Exposing Patent Trolls

Alan Schoenbaum is the General Counsel of Rackspace.

We’ve said it before: it will take an army to battle patent trolls and inspire true patent reform.

And last week, our allies at the Electronic Frontier Foundation (EFF) brought the fight to the masses with the launch of Trolling Effects, a resource for businesses and others who have been targeted by patent trolls. Trolling Effects is a user friendly website with a number of important features. It lets users anonymously submit and search demand letters they’ve received from purported patent trolls; study them; learn ways to encourage Congress to fix the nation’s broken patent system; and, most importantly, it teaches users how to win.

“In the midst of a tidal wave of momentum in the fight against patent trolls, we’re proud to launch Trolling Effects (trollingeffects.org), a resource to empower would-be victims of patent trolls through a crowd-sourced database of patent demand letters and a clearinghouse for information on the troll epidemic,” wrote the EFF’s Adi Kamdar and Julie Samuels in a blog post introducing Trolling Effects. “The site allows demand letter recipients to post the documents online, find letters received by others, and research who is really behind such threats. The site also features comprehensive guides to the patent system and a blueprint for patent reform.”

A site like Trolling Effects is a major weapon in this fight. If it’s true that knowledge is power, then Trolling Effects is empowering everyone to change a broken system and expose the problem patent trolls pose to innovation and the US economy.

At Rackspace, we’re no stranger to this issue.

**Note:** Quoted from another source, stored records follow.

Benzoate degradation - Paenibacillus macerans
KEGG pathway pmae00362
Organism: Paenibacillus macerans (Prokaryotes > Bacteria > Bacilli > Paenibacillus)
Only part of this genome's gene assignments is listed here.
Class: Metabolism > Xenobiotics biodegradation and metabolism

Reactions:
  Acetoacetyl-CoA => Acetyl-CoA. 2 Acetyl-CoA <=> CoA + Acetoacetyl-CoA (R00238, EC 2.3.1.9). Catalysed by acetyl-CoA C-acetyltransferase: LMZ02_11975, LMZ02_26900.
GSMUA_Achr9G15700_001, GSMUA_Achr4G12090_001, GSMUA_Achr3G01700_001, GSMUA_Achr8G00830_001, GSMUA_Achr6G27010_001, GSMUA_Achr9G19930_001, GSMUA_Achr5G17920_001, GSMUA_Achr6G25700_001, GSMUA_Achr4G07520_001, GSMUA_Achr7G12160_001, GSMUA_Achr8G31350_001, GSMUA_Achr5G07570_001, GSMUA_Achr8G33330_001, GSMUA_Achr1G24360_001, GSMUA_Achr6G03990_001, GSMUA_Achr9G13830_001, GSMUA_Achr7G00730_001, GSMUA_AchrUn_randomG26350_001, GSMUA_Achr10G07400_001, GSMUA_Achr2G18080_001, GSMUA_Achr10G25852_001, GSMUA_Achr11G08700_001, GSMUA_Achr3G23170_001, GSMUA_Achr10G27330_001, GSMUA_Achr6G25870_001,
GSMUA_Achr11G04630_001, GSMUA_Achr4G31710_001, GSMUA_Achr9G22030_001, GSMUA_Achr2G16080_001, GSMUA_Achr10G09940_001, GSMUA_Achr8G24240_001, GSMUA_Achr4G08290_001, GSMUA_Achr2G13730_001, GSMUA_Achr1G02880_001, GSMUA_Achr5G19130_001, GSMUA_Achr2G19680_001, GSMUA_AchrUn_randomG03750_001, GSMUA_AchrUn_randomG02500_001, GSMUA_AchrUn_randomG12970_001, GSMUA_Achr8G12750_001, GSMUA_Achr5G08940_001, GSMUA_Achr9G21210_001, GSMUA_AchrUn_randomG05750_001, GSMUA_AchrUn_randomG11230_001, GSMUA_Achr2G12760_001, GSMUA_Achr8G23450_001, GSMUA_Achr2G07060_001, GSMUA_AchrUn_randomG27780_001, GSMUA_Achr3G24530_001, GSMUA_Achr7G15700_001,
GSMUA_Achr6G24060_001, GSMUA_AchrUn_randomG04930_001, GSMUA_Achr11G20980_001, GSMUA_Achr4G30270_001, GSMUA_Achr4G05370_001, GSMUA_Achr8G03320_001, GSMUA_Achr1G27740_001, GSMUA_Achr6G03330_001, GSMUA_Achr1G13922_001, GSMUA_Achr9G10420_001, GSMUA_Achr3G19140_001, GSMUA_Achr5G03040_001, GSMUA_Achr2G01320_001, GSMUA_AchrUn_randomG18300_001, GSMUA_Achr5G20560_001, GSMUA_Achr9G00280_001, GSMUA_Achr5G16770_001, GSMUA_AchrUn_randomG23210_001, GSMUA_Achr8G13110_001, GSMUA_Achr11G23920_001, GSMUA_Achr1G05970_001, GSMUA_Achr2G01050_001, GSMUA_Achr6G31550_001, GSMUA_AchrUn_randomG09970_001, GSMUA_Achr1G17820_001,
GSMUA_Achr3G10680_001, GSMUA_Achr11G11630_001, GSMUA_AchrUn_randomG22950_001, GSMUA_Achr1G24770_001, GSMUA_Achr1G08590_001, GSMUA_Achr5G16840_001, GSMUA_AchrUn_randomG14910_001, GSMUA_Achr9G18900_001, GSMUA_Achr11G26490_001, GSMUA_Achr10G10132_001, GSMUA_Achr10G14320_001, GSMUA_Achr5G25340_001, GSMUA_Achr4G11620_001, GSMUA_Achr6G08680_001, GSMUA_AchrUn_randomG14280_001, GSMUA_Achr11G02430_001, GSMUA_Achr6G01910_001, GSMUA_Achr9G11810_001, GSMUA_Achr10G16780_001, GSMUA_AchrUn_randomG00280_001, GSMUA_Achr1G08780_001, GSMUA_Achr5G25270_001, GSMUA_Achr8G03590_001, GSMUA_Achr9G25440_001, GSMUA_Achr9G28050_001,
GSMUA_Achr1G27190_001, GSMUA_Achr8G21470_001, GSMUA_AchrUn_randomG21920_001, GSMUA_Achr5G15150_001, GSMUA_Achr8G08410_001, GSMUA_Achr11G17600_001, GSMUA_Achr3G24720_001, GSMUA_Achr4G14320_001, GSMUA_Achr6G12450_001, GSMUA_Achr1G27070_001, GSMUA_Achr7G10140_001, GSMUA_Achr6G17960_001, GSMUA_Achr3G02480_001, GSMUA_Achr10G07380_001, GSMUA_Achr9G10640_001, GSMUA_Achr6G01100_001, GSMUA_Achr2G09450_001, GSMUA_Achr1G01560_001, GSMUA_Achr6G32480_001, GSMUA_Achr10G20550_001, GSMUA_Achr9G10300_001, GSMUA_Achr5G14050_001, GSMUA_Achr7G10890_001, GSMUA_Achr2G04320_001, GSMUA_Achr11G13680_001,
GSMUA_Achr4G27300_001, GSMUA_Achr5G16420_001, GSMUA_Achr7G26100_001, GSMUA_Achr4G20210_001, GSMUA_Achr1G27620_001, GSMUA_Achr4G05950_001, GSMUA_Achr4G28740_001, GSMUA_AchrUn_randomG20330_001, GSMUA_AchrUn_randomG24220_001, GSMUA_Achr8G22180_001, GSMUA_Achr7G21870_001, GSMUA_Achr8G00560_001, GSMUA_Achr9G18580_001, GSMUA_Achr6G17120_001, GSMUA_Achr6G19340_001, GSMUA_Achr9G27890_001, GSMUA_Achr3G28120_001, GSMUA_AchrUn_randomG12940_001, GSMUA_Achr8G21190_001, GSMUA_Achr6G02230_001, GSMUA_Achr1G11140_001, GSMUA_Achr3G03060_001, GSMUA_Achr2G10990_001, GSMUA_Achr2G18730_001, GSMUA_AchrUn_randomG24112_001,
GSMUA_Achr8G00262_001, GSMUA_Achr6G11910_001, GSMUA_Achr10G01920_001, GSMUA_Achr6G27090_001, GSMUA_Achr8G25530_001, GSMUA_Achr11G14360_001, GSMUA_Achr2G22450_001, GSMUA_AchrUn_randomG18800_001, GSMUA_Achr7G20140_001, GSMUA_Achr3G09350_001, GSMUA_Achr7G16920_001, GSMUA_Achr10G16600_001, GSMUA_Achr6G06920_001, GSMUA_Achr3G05780_001, GSMUA_Achr6G08530_001, GSMUA_Achr4G12370_001, GSMUA_Achr6G10240_001, GSMUA_Achr6G34460_001, GSMUA_Achr1G01270_001, GSMUA_Achr3G06890_001, GSMUA_Achr11G13230_001, GSMUA_Achr9G21570_001, GSMUA_Achr8G03030_001, GSMUA_Achr10G18932_001, GSMUA_Achr1G24610_001,
Peptidoglycan biosynthesis in Sinomicrobium oceani

Class: Cell wall biogenesis. Proteins placed by automatic annotation (unreviewed entries).

Member: D-alanine--D-alanine ligase (EC 6.3.2.4). Genes: ddl (SAMN02927921_00087, A0A1K1LMM1)
  2 D-alanine + ATP = D-alanyl-D-alanine + ADP + phosphate + H(+) [RHEA:11224]
Member: UDP-N-acetylmuramate dehydrogenase (EC 1.3.1.98). Genes: murB (SAMN02927921_03810, A0A1K1RPK7)
  UDP-N-acetyl-alpha-D-muramate + NADP(+) = UDP-N-acetyl-3-O-(1-carboxyvinyl)-alpha-D-glucosamine + NADPH + H(+) [RHEA:12248]
Member: glutamate racemase (EC 5.1.1.3). Genes: murI (SAMN02927921_01009, A0A1K1N4U7)
  L-glutamate = D-glutamate [RHEA:12813]
Member: UDP-N-acetylmuramoyl-L-alanine--D-glutamate ligase (EC 6.3.2.9). Genes: murD (SAMN02927921_03512, A0A1K1RFD2)
  UDP-N-acetyl-alpha-D-muramoyl-L-alanine + D-glutamate + ATP = UDP-N-acetyl-alpha-D-muramoyl-L-alanyl-D-glutamate + ADP + phosphate + H(+) [RHEA:16429]
Member: UDP-N-acetylglucosamine 1-carboxyvinyltransferase (EC 2.5.1.7). Genes: murA (SAMN02927921_00409, A0A1K1M5W2)
  phosphoenolpyruvate + UDP-N-acetyl-alpha-D-glucosamine = UDP-N-acetyl-3-O-(1-carboxyvinyl)-alpha-D-glucosamine + phosphate [RHEA:18681]
Member: UDP-N-acetylmuramate--L-alanine ligase (EC 6.3.2.8). Genes: murC (SAMN02927921_03509, A0A1K1RGR3)
  UDP-N-acetyl-alpha-D-muramate + L-alanine + ATP = UDP-N-acetyl-alpha-D-muramoyl-L-alanine + ADP + phosphate + H(+) [RHEA:23372]
Member: UDP-N-acetylmuramoyl-L-alanyl-D-glutamate--2,6-diaminopimelate ligase (EC 6.3.2.13). Genes: murE (SAMN02927921_03514, A0A1K1RFE4)
  UDP-N-acetyl-alpha-D-muramoyl-L-alanyl-D-glutamate + meso-2,6-diaminopimelate + ATP = UDP-N-acetyl-alpha-D-muramoyl-L-alanyl-gamma-D-glutamyl-meso-2,6-diaminopimelate + ADP + phosphate + H(+) [RHEA:23676]
Member: peptidoglycan glycosyltransferase (EC 2.4.99.28). Genes: mtgA (SAMN02927921_02976, A0A1K1QY39)
  [GlcNAc-(1->4)-Mur2Ac(oyl-L-Ala-gamma-D-Glu-L-Lys-D-Ala-D-Ala)](n)-di-trans,octa-cis-undecaprenyl diphosphate + beta-D-GlcNAc-(1->4)-Mur2Ac(oyl-L-Ala-gamma-D-Glu-L-Lys-D-Ala-D-Ala)-di-trans,octa-cis-undecaprenyl diphosphate = [GlcNAc-(1->4)-Mur2Ac(oyl-L-Ala-gamma-D-Glu-L-Lys-D-Ala-D-Ala)](n+1)-di-trans,octa-cis-undecaprenyl diphosphate + di-trans,octa-cis-undecaprenyl diphosphate + H(+) [RHEA:23708]
Member: UDP-N-acetylmuramoyl-tripeptide--D-alanyl-D-alanine ligase (EC 6.3.2.10). Genes: murF (SAMN02927921_01211, A0A1K1NET8)
  D-alanyl-D-alanine + UDP-N-acetyl-alpha-D-muramoyl-L-alanyl-gamma-D-glutamyl-meso-2,6-diaminopimelate + ATP = UDP-N-acetyl-alpha-D-muramoyl-L-alanyl-gamma-D-glutamyl-meso-2,6-diaminopimeloyl-D-alanyl-D-alanine + ADP + phosphate + H(+) [RHEA:28374]
Member: phospho-N-acetylmuramoyl-pentapeptide-transferase (EC 2.7.8.13). Genes: mraY (SAMN02927921_03513, A0A1K1RGU3)
  UDP-N-acetyl-alpha-D-muramoyl-L-alanyl-gamma-D-glutamyl-meso-2,6-diaminopimeloyl-D-alanyl-D-alanine + di-trans,octa-cis-undecaprenyl phosphate = di-trans,octa-cis-undecaprenyl diphospho-N-acetyl-alpha-D-muramoyl-L-alanyl-D-glutamyl-meso-2,6-diaminopimeloyl-D-alanyl-D-alanine + UMP [RHEA:28386]
Member: undecaprenyldiphospho-muramoylpentapeptide beta-N-acetylglucosaminyltransferase (EC 2.4.1.227). Genes: murG (SAMN02927921_03510, A0A1K1RFS8)
  di-trans,octa-cis-undecaprenyl diphospho-N-acetyl-alpha-D-muramoyl-L-alanyl-D-glutamyl-meso-2,6-diaminopimeloyl-D-alanyl-D-alanine + UDP-N-acetyl-alpha-D-glucosamine = di-trans,octa-cis-undecaprenyl diphospho-[N-acetyl-alpha-D-glucosaminyl-(1->4)]-N-acetyl-alpha-D-muramoyl-L-alanyl-D-glutamyl-meso-2,6-diaminopimeloyl-D-alanyl-D-alanine + UDP + H(+) [RHEA:31227]
Organism: Thermosipho japonicus. Proteins placed by automatic annotation (unreviewed entries).

Member: D-alanine--D-alanine ligase (EC 6.3.2.4). Genes: ddl (HNP65_001070, A0A841GGC3)
  2 D-alanine + ATP = D-alanyl-D-alanine + ADP + phosphate + H(+) [RHEA:11224]
Member: UDP-N-acetylmuramate dehydrogenase (EC 1.3.1.98). Genes: murB (HNP65_001423, A0A841GU15)
  UDP-N-acetyl-alpha-D-muramate + NADP(+) = UDP-N-acetyl-3-O-(1-carboxyvinyl)-alpha-D-glucosamine + NADPH + H(+) [RHEA:12248]
Member: UDP-N-acetylmuramoyl-L-alanine--D-glutamate ligase (EC 6.3.2.9). Genes: murD (HNP65_000908, A0A841GT72)
  UDP-N-acetyl-alpha-D-muramoyl-L-alanine + D-glutamate + ATP = UDP-N-acetyl-alpha-D-muramoyl-L-alanyl-D-glutamate + ADP + phosphate + H(+) [RHEA:16429]
Member: UDP-N-acetylglucosamine 1-carboxyvinyltransferase (EC 2.5.1.7). Genes: murA (HNP65_000219, A0A841GHG8)
  phosphoenolpyruvate + UDP-N-acetyl-alpha-D-glucosamine = UDP-N-acetyl-3-O-(1-carboxyvinyl)-alpha-D-glucosamine + phosphate [RHEA:18681]
Member: UDP-N-acetylmuramate--L-alanine ligase (EC 6.3.2.8). Genes: HNP65_000719 (A0A841GIU4)
  UDP-N-acetyl-alpha-D-muramate + L-alanine + ATP = UDP-N-acetyl-alpha-D-muramoyl-L-alanine + ADP + phosphate + H(+) [RHEA:23372]
Member: phospho-N-acetylmuramoyl-pentapeptide-transferase (EC 2.7.8.13). Genes: mraY (HNP65_001284, A0A841GGV4)
  UDP-N-acetyl-alpha-D-muramoyl-L-alanyl-gamma-D-glutamyl-meso-2,6-diaminopimeloyl-D-alanyl-D-alanine + di-trans,octa-cis-undecaprenyl phosphate = di-trans,octa-cis-undecaprenyl diphospho-N-acetyl-alpha-D-muramoyl-L-alanyl-D-glutamyl-meso-2,6-diaminopimeloyl-D-alanyl-D-alanine + UMP [RHEA:28386]
Member: undecaprenyldiphospho-muramoylpentapeptide beta-N-acetylglucosaminyltransferase (EC 2.4.1.227). Genes: murG (HNP65_000718, A0A841GF94)
  di-trans,octa-cis-undecaprenyl diphospho-N-acetyl-alpha-D-muramoyl-L-alanyl-D-glutamyl-meso-2,6-diaminopimeloyl-D-alanyl-D-alanine + UDP-N-acetyl-alpha-D-glucosamine = di-trans,octa-cis-undecaprenyl diphospho-[N-acetyl-alpha-D-glucosaminyl-(1->4)]-N-acetyl-alpha-D-muramoyl-L-alanyl-D-glutamyl-meso-2,6-diaminopimeloyl-D-alanyl-D-alanine + UDP + H(+) [RHEA:31227]
Other members. Genes: murJ (HNP65_000037, A0A841GI01), HNP65_000496 (A0A841GLP1), murE (HNP65_001282, A0A841GTU0)

Pathway: peptidoglycan biosynthesis (cell wall biogenesis) in Thermosipho japonicus.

It is our most pressing, and most expensive, legal challenge. A number of industry associations and organizations are also rallying around the cause. This fight needs outspoken advocates – and Trolling Effects will unleash a crowd-sourced battle cry to show we’re not going to take it anymore.

Trolling Effects will be a useful tool to spotlight this issue and expose the thinly veiled extortion attempts disguised as “invitations to license” which businesses and individuals receive from patent trolls every day. Typically, a patent troll sends a demand letter hoping for a swift financial settlement – knowing full well that most companies don’t have the cash to fight. What Trolling Effects wants to do is add some transparency to this process.

“A combination of trolls who send demand letters but rarely sue, scheming businesses that transfer patent ownership to shell companies, and poor record-keeping infrastructure and practices has resulted in a hazy patent system where the lack of transparency has become a competitive tool,” Kamdar and Samuels wrote. “We’ve created a simple tool that will take away one of the patent trolls favorite tools — secrecy.”

Trolling Effects seeks to gather information that is often kept secret and put it to use to inform the victims of patent troll threats and collect data for journalists, academics, policy makers and others to help them understand the scope of this problem.

I encourage anyone impacted by patent trolls to check out Trolling Effects. And if you’ve received a demand letter, submit it to the site. Trolling Effects adds a new and valuable resource for people to manage this pressing problem and gives us all a platform upon which we can work together to stop patent trolls dead in their tracks and inspire Congress to take up and pass real patent reform.